This week Parliament was debating the Planning and Infrastructure Bill 2025, something which will impact upon everyone. It does contain some sensible reforms but for rural communities, it is more of a threat than opportunity and Labour’s moral authority on planning is shot to bits by the fact that they propose to lower housing targets in London whilst massively increasing them in West Sussex which already takes more than its fair share.

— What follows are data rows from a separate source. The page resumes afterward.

JX_bin_19_pep (JianfengLiu1/Biohydrogen_GEMs_iMeta): Cysteine Metabolism
Organism: an organism or community that the file does not name
7 reactions and 5 genes.
The model file names no subsystems; reactions are grouped by the subsystem or pathway that their identifiers have in BiGG, VMH, KEGG or MetaCyc.

reaction | equation | compartment | EC | gene rule | PMID
Alanyl aminopeptidase (cys-gly) | Cys Gly + H2O => L-Cysteine + Glycine | cytosol | 3.4.11.1, 3.4.11.2, 3.4.11.23, 3.4.13.-, 3.4.13.18 | JX_bin_19_GM000440 or JX_bin_19_GM001073 | -
Serine O-acetyltransferase | Acetyl-CoA + L-Serine <=> O-Acetyl-L-serine + Coenzyme A | cytosol | 2.3.1.30 | JX_bin_19_GM000278 | -
Cysteine synthase  Thiosulfate | O-Acetyl-L-serine + Reduced thioredoxin + Thiosulfate => Acetate + L-Cysteine + H+ + Sulfite + Oxidized thioredoxin | cytosol | 2.5.1.47, 2.5.1.49, 4.2.99.8 | JX_bin_19_GM000644 | -
Cysteine synthase | O-Acetyl-L-serine + Hydrogen sulfide => Acetate + L-Cysteine + H+ | cytosol | 2.5.1.47, 2.5.1.65 | JX_bin_19_GM000545 or JX_bin_19_GM000644 | -
Cysteine synthase | O-Acetyl-L-serine + Hydrogen sulfide => Acetate + L-Cysteine + H+ | cytosol | 2.5.1.47, 2.5.1.65 | JX_bin_19_GM000644 | -
O-acetyl-L-serine sulfhydrylase | O-Acetyl-L-serine + Thiosulfate => Acetate + S-Sulfo-L-cysteine | cytosol | 2.5.1.47 | JX_bin_19_GM000644 | -
S-sulfo-L-cysteine sulfite lyase | 2 Reduced glutathione + S-Sulfo-L-cysteine => L-Cysteine + Oxidized glutathione + H+ + Sulfite | cytosol | - | - | -
Genes: CylT014628-RA, CylT006159-RA, CylT006237-RA, CylT013595-RA, CylT016836-RA, CylT004093-RA, CylT004540-RA, CylT007593-RA, CylT011012-RA, CylT013715-RA, CylT014127-RA, CylT008453-RA, CylT005096-RA, CylT007351-RA, CylT008972-RA, CylT011662-RA, CylT000537-RA, CylT000508-RA, CylT004102-RA, CylT004268-RA, CylT004655-RA, CylT007498-RA, CylT008691-RA, CylT011146-RA, CylT013280-RA, CylT004435-RA, CylT004644-RA, CylT007505-RA, CylT011187-RA, CylT019365-RA, CylT008325-RA, CylT010080-RA, CylT001380-RA, CylT001079-RA, CylT015993-RA, CylT003149-RA, CylT018571-RA, CylT002581-RA, CylT015818-RA, CylT024641-RA, CylT002615-RA, CylT019875-RA, CylT026860-RA, CylT000852-RA, CylT003964-RA, CylT023618-RA, CylT000042-RA, CylT000043-RA, CylT000614-RA, CylT001719-RA, CylT001771-RA, CylT003756-RA, CylT003761-RA, CylT003762-RA, CylT003763-RA, CylT003774-RA, CylT003783-RA, CylT003784-RA, CylT003828-RA, CylT003830-RA, CylT003838-RA, CylT003841-RA, CylT003842-RA, CylT003880-RA, CylT005977-RA, CylT008234-RA, CylT008819-RA, CylT008855-RA, CylT009958-RA, CylT009965-RA, CylT011736-RA, CylT011866-RA, CylT011879-RA, CylT011940-RA, CylT011956-RA, CylT011958-RA, CylT012777-RA, CylT012780-RA, CylT012783-RA, CylT014890-RA, CylT014951-RA, CylT014952-RA, CylT014954-RA, CylT015570-RA, CylT015572-RA, CylT015575-RA, CylT017024-RA, CylT017319-RA, CylT017575-RA, CylT017791-RA, CylT018009-RA, CylT018431-RA, CylT018695-RA, CylT018911-RA, CylT019001-RA, CylT019247-RA, CylT019412-RA, CylT019752-RA, CylT021493-RA, CylT022766-RA, CylT022957-RA, CylT023038-RA, CylT023116-RA, CylT023271-RA, CylT023314-RA, CylT023330-RA, CylT023545-RA, CylT023604-RA, CylT023858-RA, CylT023861-RA, CylT023865-RA, CylT023866-RA, CylT024410-RA, CylT025257-RA, CylT025721-RA, CylT025736-RA, CylT025737-RA, CylT025738-RA, CylT025788-RA, CylT026658-RA, CylT027252-RA, CylT027257-RA, CylT027311-RA, CylT028848-RA, CylT028862-RA, CylT028868-RA, CylT028869-RA, CylT029143-RA, CylT029795-RA, CylT001030-RA, CylT024376-RA, CylT001092-RA, CylT007619-RA, CylT005262-RA, CylT007779-RA, CylT016085-RA, CylT019037-RA, CylT019450-RA, CylT022174-RA, CylT018929-RA, CylT003023-RA, CylT003024-RA, CylT010997-RA, CylT024556-RA, CylT009114-RA, CylT001481-RA, CylT005760-RA, CylT012535-RA, CylT027882-RA, CylT008079-RA, CylT002234-RA, CylT004545-RA, CylT007589-RA, CylT011031-RA, CylT013659-RA, CylT018575-RA, CylT019465-RA, CylT018382-RA, CylT019381-RA, CylT000676-RA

Whilst I want to see the detail of Labour’s plans, I have received hundreds of emails from constituents expressing concerns about its environmental impact and its effect on sustainability and climate. They are concerned about weakening protection for nature and rare species and create a conflict of interest by allowing developers to pay major landowners (e.g. the National Trust and Woodland Trust) elsewhere instead of protecting individual sites from development.

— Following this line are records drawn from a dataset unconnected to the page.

Nucleotide Metabolism in an organism or community that the file does not name
Subsystem of G61_carveme (liaochen1988/Deep_learning_metabolomics_Sergei), a genome-scale metabolic model of an organism or community that the file does not name. It holds 8 reactions and 2 genes.
The model file names no subsystems; reactions are grouped by the subsystem or pathway that their identifiers have in BiGG, VMH, KEGG or MetaCyc.

reaction | equation | compartment | EC | gene rule | PMID
ADK2: Adenylate kinase (Inorganic triphosphate) | AMP + Inorganic triphosphate ⇌ ADP + Diphosphate | cytosol | 2.7.4.3 | GCOGNHGI_01406 | -
CMPDAi: CMP deaminase | CMP + H2O + H+ → Ammonium + UMP | cytosol | 3.5.4.12 | - | -
DADNK_1: Deoxyadenosine kinase | ATP + Deoxyadenosine → ADP + DAMP + H+ | cytosol | - | - | -
MCSNAH: 5-Methylcytosine aminohydrolase | 5-Methylcytosine + H2O + H+ → Ammonium + Thymine | cytosol | 3.5.4.1 | GCOGNHGI_02002 | -
PUNP1_1: Purine-nucleoside phosphorylase (Adenosine) | Adenosine + Phosphate ⇌ Adenine + Alpha-D-Ribose 1-phosphate | cytosol | - | - | -
PUNP7_1: Purine-nucleoside phosphorylase (Xanthosine) | Phosphate + Xanthosine ⇌ Alpha-D-Ribose 1-phosphate + Xanthine | cytosol | - | - | -
PUNP4_1: Purine-nucleoside phosphorylase (Deoxyguanosine) | Deoxyguanosine + Phosphate ⇌ 2-Deoxy-D-ribose 1-phosphate + Guanine | cytosol | - | - | -
TMDK1_1: Thymidine kinase (ATP:thymidine) | ATP + Thymidine → ADP + DTMP + H+ | cytosol | - | - | -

The Bill’s move to centralise planning decisions will remove the right of elected councillors to vote on many local planning applications. This is not just a technical change; it strips away the local knowledge, accountability, and nuance that elected representatives bring to the table, and instead hands power to unelected officers, often unfamiliar with the local area who can be extremely hard to get hold of or to have a conversation with.

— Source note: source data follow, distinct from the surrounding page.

- Arabinoxylan [extracellular space] <=> Arabinoxylan [periplasm]. Arabinoxylan, 30 xyl_D, 18 arab_L, 3 gal, 3 glc_D diffusion extracellular to periplasm, no gene assigned.
- Arabinotriose [extracellular space] <=> Arabinotriose [periplasm]. Arabinotriose diffusion extracellular to periplasm, no gene assigned.
- L-arabinose [extracellular space] <=> L-arabinose [periplasm]. L-arabinose diffusion extracellular to periplasm, no gene assigned.
- L-arabinose [periplasm] + ATP [cytosol] + Water [cytosol] => ADP [cytosol] + L-arabinose [cytosol] + proton [cytosol] + hydrogenphosphate [cytosol]. L-arabinose transport via ABC system, periplasmatic (EC 3.6.3.17), no gene assigned.
- L-arabinose [periplasm] + proton [periplasm] <=> L-arabinose [cytosol] + proton [cytosol]. L-arabinose transport via proton symport, periplasmatic, no gene assigned.
- Arsenobetaine [extracellular space] <=> Arsenobetaine [periplasm]. Arsenobetaine diffusion extracellular to periplasm, no gene assigned.
- Arsenobetaine [periplasm] + ATP [cytosol] + Water [cytosol] => ADP [cytosol] + Arsenobetaine [cytosol] + proton [cytosol] + hydrogenphosphate [cytosol]. arsenobetaine transport in via ABC system, periplasmatic, no gene assigned.
- Benzamide [periplasm] + proton [periplasm] <=> Benzamide [cytosol] + proton [cytosol]. Benzamide transport via proton symport, periplasm, no gene assigned.
- benzoate [cytosol] => benzoate [periplasm]. beta-glucuronidase reaction product export Benzoate, periplasmatic, no gene assigned.
- benzoate [extracellular space] <=> benzoate [periplasm]. benzoate diffusion extracellular to periplasm, no gene assigned.
- chenodeoxycholate [extracellular space] <=> chenodeoxycholate [periplasm]. chenodeoxycholate diffusion extracellular to periplasm, no gene assigned.
- chenodeoxycholate [periplasm] + proton [periplasm] <=> chenodeoxycholate [cytosol] + proton [cytosol]. Bile acid transport, chenodeoxycholate, periplasmatic, no gene assigned.
- calcium(2+) [extracellular space] <=> calcium(2+) [periplasm]. calcium(2+) diffusion extracellular to periplasm (EC 3.6.3.8), no gene assigned.
- calcium(2+) [periplasm] + proton [cytosol] => calcium(2+) [cytosol] + proton [periplasm]. Calcium transport via proton antiport, irreversible, periplasmatic, no gene assigned.
- Cob(I)alamin [extracellular space] <=> Cob(I)alamin [periplasm]. Cob(I)alamin diffusion extracellular to periplasm, no gene assigned.
- ATP [cytosol] + Cob(I)alamin [periplasm] + Water [cytosol] => ADP [cytosol] + Cob(I)alamin [cytosol] + proton [cytosol] + hydrogenphosphate [cytosol]. Cob(1)alamin transport via ABC system, periplasmatic (EC 3.6.3.33), no gene assigned.
- Cob(II)alamin [extracellular space] <=> Cob(II)alamin [periplasm]. Cob(II)alamin diffusion extracellular to periplasm, no gene assigned.
- ATP [cytosol] + Cob(II)alamin [periplasm] + Water [cytosol] => ADP [cytosol] + Cob(II)alamin [cytosol] + proton [cytosol] + hydrogenphosphate [cytosol]. Cob(II)alamin transport via ABC system, periplasmatic, no gene assigned.
- ATP [cytosol] + Cadmium [cytosol] + Water [cytosol] => ADP [cytosol] + Cadmium [periplasm] + proton [cytosol] + hydrogenphosphate [cytosol]. cadmium transport out via ABC system, periplasmatic, no gene assigned.
- Cadmium [extracellular space] <=> Cadmium [periplasm]. Cadmium diffusion extracellular to periplasm, no gene assigned.
- Cholate [extracellular space] <=> Cholate [periplasm]. Cholate diffusion extracellular to periplasm, no gene assigned.
- Cholate [periplasm] + proton [periplasm] <=> Cholate [cytosol] + proton [cytosol]. Bile acid transport, cholate, periplasmatic, no gene assigned.
- Chloride [extracellular space] <=> Chloride [periplasm]. Chloride diffusion extracellular to periplasm, no gene assigned.
- Chloride [periplasm] <=> Chloride [cytosol]. Major Facilitator(MFS) TCDB:2.A.1.14.6, periplasmatic, no gene assigned.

Finally, one thing that is not in the Bill are provisions to ensure there is a genuinely equal set of planning rules for everyone. Recent events at Lurgashall show the need for this. All discrimination is wrong but when you hear about people talk about reform or even leaving the ECHR – as the Conservatives propose – it is clauses like Article 8 and Article 14 of the ECHR that have given rise to what many regard as a ‘two-tier’ planning system in which Gypsy, Travellers and Roma people now have separate provisions to the ones which everyone else in the UK must abide by. Sadly, this government of north London lawyers seems unlikely to tackle the issue.